I have a model, and I have a view that displays a form for creating a new object based on that model. Let's call that form, Form1
.
Once the user submits Form1
, the object is created. I then want to display, on the following page, a second form Form2
, which asks the user to check off various options before the object is saved to the database.
My problem is probably extremely basic. I don't know how to create Form2
, given that it is not tied directly to the model.
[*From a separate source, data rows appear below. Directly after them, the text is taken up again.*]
Glycosphingolipid metabolism in Homo sapiens
Subsystem of Th2_SpecificModel_matlab (HelikarLab/COMO), a genome-scale metabolic model of Homo sapiens. It holds 24 reactions and 15 genes.

1. Beta-N-Acetylhexosaminidase (HMR_0808), EC 3.2.1.52
   Globoside + H2O → N-Acetyl-D-Galactosamine + Trihexosyl Ceramide  (lysosome)
   Genes: HEXB or HEXD or HEXA

2. Alpha-N-Acetylgalactosaminidase (HMR_0811), EC 3.2.1.49
   N-Acetyl-D-galactosaminyl-N-Acetyl-D-galactosaminyl-1,3-D-galactosyl-1,4-D-galactosyl-1,4-D-glucosylceramide + H2O → N-Acetyl-D-Galactosamine + Globoside  (cytoplasm)
   Genes: NAGA

3. Beta-N-Acetylhexosaminidase (HMR_0807), EC 3.2.1.52
   Globoside + H2O → N-Acetyl-D-Galactosamine + Trihexosyl Ceramide  (cytoplasm)
   Genes: HEXB or HEXD or HEXA

4. Alpha-Galactosidase (HMR_0803), EC 3.2.1.22
   H2O + Trihexosyl Ceramide → D-Galactose + Galactosyl Glucosyl Ceramide  (cytoplasm)
   Genes: GLA

5. HMR 0809 (HMR_0809), EC 2.4.1.-
   Globoside + Uridine-5'-Diphosphate-D-Galactose → Galactosylgloboside + H+ + Uridine Diphosphate  (cytoplasm)

6. Beta-Galactoside Alpha-2, 3-Sialyltransferase (HMR_0812), EC 2.4.99.4
   Cytidine-5'-Monophosphate-N-Acetyl-Beta-Neuraminate + Galactosylgloboside → Monosialylgalactosylgloboside + Cytidine 5'-Monophosphate  (cytoplasm)
   Genes: ST3GAL1 or ST3GAL4 or ST3GAL2

7. UDP-Alpha-D-Galactose:Sphingosine 1-Beta-Galactosyltransferase (HMR_0912), EC 2.4.1.23
   Sphingosine + Uridine-5'-Diphosphate-D-Galactose ⇌ Psychosine + H+ + Uridine Diphosphate  (cytoplasm)

8. Beta-Galactoside Alpha-2, 3-Sialyltransferase (HMR_0817), EC 2.4.99.4
   Cytidine-5'-Monophosphate-N-Acetyl-Beta-Neuraminate + Gibberellin A1 → Cytidine 5'-Monophosphate + Gm1B + H+  (cytoplasm)
   Genes: ST3GAL1 or ST3GAL4 or ST3GAL2

9. Beta-Galactosidase (HMR_0819), EC 3.2.1.23
   Gibberellin A1 + H2O → Gibberellin A2 + D-Galactose  (cytoplasm)
   Genes: LCT or GLB1L or GLB1

10. Beta-N-Acetylhexosaminidase (HMR_0821), EC 3.2.1.52
   Gibberellin A2 + H2O → N-Acetyl-D-Galactosamine + Galactosyl Glucosyl Ceramide  (cytoplasm)
   Genes: HEXB or HEXD or HEXA

11. Beta-Galactosidase (HMR_0830), EC 3.2.1.23
   Ganglioside Gm1 + H2O → D-Galactose + N-Acetyl-Beta-D-Galactosaminyl-(1->4)-[Alpha-N-Acetylneuraminosyl-(2->3)]-Beta-D-Galactosyl-Beta-D-Glucosyl-(1<->1)-Ceramide Anion  (cytoplasm)
   Genes: LCT or GLB1L or GLB1

12. Beta-N-Acetylhexosaminidase (HMR_0828), EC 3.2.1.52
   N-Acetyl-Beta-D-Galactosaminyl-(1->4)-[Alpha-N-Acetylneuraminosyl-(2->3)]-Beta-D-Galactosyl-Beta-D-Glucosyl-(1<->1)-Ceramide Anion + H2O → N-Acetyl-D-Galactosamine + Alpha-N-Acetylneuraminosyl-(2->3)-Beta-D-Galactosyl-(1->4)-Beta-D-Glucosylceramide  (cytoplasm)
   Genes: HEXB or HEXD or HEXA

13. Beta-N-Acetylhexosaminidase (HMR_0836), EC 3.2.1.52
   Gm2A:Gm2-Ganglioside + H2O → Gm2A + N-Acetyl-D-Galactosamine + Alpha-N-Acetylneuraminosyl-(2->3)-Beta-D-Galactosyl-(1->4)-Beta-D-Glucosylceramide  (lysosome)
   Genes: HEXB or HEXD or HEXA

14. Beta-Galactoside Alpha-2, 3-Sialyltransferase (HMR_0837), EC 2.4.99.4
   Cytidine-5'-Monophosphate-N-Acetyl-Beta-Neuraminate + Ganglioside Gm1 → Cytidine 5'-Monophosphate + N-Acetylneuraminosyl-D-Galactosyl-N-Acetyl-D-Galactosaminyl-(N-Acetylneuraminosyl)-D-Galactosyl-D-Glucosylceramide Dianion + H+  (cytoplasm)
   Genes: ST3GAL1 or ST3GAL4 or ST3GAL2

15. Beta-Galactoside Alpha-2, 3-Sialyltransferase (HMR_0844), EC 2.4.99.4
   Cytidine-5'-Monophosphate-N-Acetyl-Beta-Neuraminate + Gd1B → Cytidine 5'-Monophosphate + Gt1B + H+  (cytoplasm)
   Genes: ST3GAL1 or ST3GAL4 or ST3GAL2

16. HMR 0875 (HMR_0875), EC 2.4.1.-
   Lactotriaosylceramide + Uridine-5'-Diphosphate-D-Galactose → Paragloboside + H+ + Uridine Diphosphate  (cytoplasm)
   Genes: B4GALT1 or B4GALT2 or B4GALT4 or B4GALT3

17. HMR 0890 (HMR_0890), EC 2.4.1.-
   N-Acetyl-D-Glucosaminyl-1,3-Beta-D-Galactosyl-1,4-N-Acetyl-Beta-D-Glucosaminyl-1,3-Beta-D-Galactosyl-1,4-Beta-D-Glucosylceramide + Uridine-5'-Diphosphate-D-Galactose → Nlc6Cer + H+ + Uridine Diphosphate  (cytoplasm)
   Genes: B4GALT1 or B4GALT2 or B4GALT4 or B4GALT3

18. HMR 0907 (HMR_0907), EC 2.4.1.-
   (Gal)3 (Glc)1 (Glcnac)3 (Cer)1 + Uridine-5'-Diphosphate-D-Galactose → Lactoisooctaosylceramide ((Gal)4 (Glc)1 (GlcNAc)3 (Cer)1) + Uridine Diphosphate  (cytoplasm)

19. Re2675C2 (RE2675C2), EC 2.7.1.91
   Dihydroceramide + H+ + NADPH + Oxygen → N-Acylsphingosine + 2 H2O + NADP+  (cytoplasm)
   Note: taken from adipocyte model

20. RE2677 (RE2677C), EC 2.4.1.47
   N-Acylsphingosine + Uridine-5'-Diphosphate-D-Galactose → D-Galactosyl-N-Acylsphingosine + H+ + Uridine Diphosphate  (cytoplasm)

21. RE2666 (RE2666C)
   D-Galactosyl-N-Acylsphingosine + Uridine-5'-Diphosphate-D-Galactose → Digalactosylceramide + H+ + Uridine Diphosphate  (cytoplasm)

22. RE2677 (RE2677E), EC 2.4.1.47
   N-Acylsphingosine + Uridine-5'-Diphosphate-D-Galactose → D-Galactosyl-N-Acylsphingosine + H+ + Uridine Diphosphate  (extracellular)
   Note: IT - fixed proton

23. RE2677 (RE2677G), EC 2.4.1.47
   N-Acylsphingosine + Uridine-5'-Diphosphate-D-Galactose → D-Galactosyl-N-Acylsphingosine + H+ + Uridine Diphosphate  (Golgi)

24. RE2677 (RE2677N), EC 2.4.1.47
   N-Acylsphingosine + Uridine-5'-Diphosphate-D-Galactose → D-Galactosyl-N-Acylsphingosine + H+ + Uridine Diphosphate  (nucleus)
   Note: IT - fixed proton

Genes: GLA, HEXB, HEXD, HEXA, NAGA, ST3GAL1, ST3GAL4, ST3GAL2, LCT, GLB1L, GLB1, B4GALT1, B4GALT2, B4GALT4, B4GALT3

Because I am a Rails
newbie, I have only created forms as following:
form_for(@object) { |f| ... }
@object
is an object instantiated from the model
Problem: I do not believe that kind of code will work for my purposes here. How do I create Form2
, given that it must not be based on @object
or @object
's model?
Some specifics from my app:
The site accepts values (Form1
) before redirecting to an OAuth
server.
When the user verifies her credentials on the OAuth
server, she is redirected back to my site. An XML-RPC
request then retrieves information about the user's account on the OAuth
server.
The XML
response may indicate that the user has only one account on the OAuth
server. If so, some values are retrieved from the XML
and added to the object--which is then (finally) saved in the database--and the user is redirected to a success page.
However, if the XML
response indicates that the user has multiple accounts on the OAuth
server, I want to display a form (Form2
) that allows the user to select which accounts on the OAuth server to associate with my site. So Form2
really asks the user how many objects to create, rather than about specific attributes of an object.
Forms in web applications are an essential interface for user input. However, form markup can quickly become tedious to write and maintain because of the need to handle form control naming and its numerous attributes. Rails does away with this complexity by providing view helpers for generating form markup.
A Rails Model is a Ruby class that can add database records (think of whole rows in an Excel table), find particular data you're looking for, update that data, or remove data. These common operations are referred to by the acronym CRUD--Create, Remove, Update, Destroy.
Use form_tag
instead of form_for
, then use the appropriate form helpers: text_field_tag
instead of f.text_field
, text_area_tag
instead of f.text_area
, etc. Example:
<%= form_tag "/my_controller/update2" do %> <%= text_field_tag "account", "default info" %> <%= submit_tag "Save" %> <% end %>
The Rails API site has a great reference to all of the _tag helpers: http://api.rubyonrails.org/classes/ActionView/Helpers/FormTagHelper.html
Starting in rails3, validations have been decoupled from ActiveRecord so you can create vanilla objects that can be used as validators with the form helpers:
class Person include ActiveModel::Validations attr_accessor :first_name, :last_name validates_each :first_name, :last_name do |record, attr, value| record.errors.add attr, 'starts with z.' if value.to_s[0] == ?z end end
and then in your template:
<%= form_for(Person.new) do |f| %> ...
It's a handy way to get the benefits of the form helpers for things like email forms without having to create a model object tied to your schema.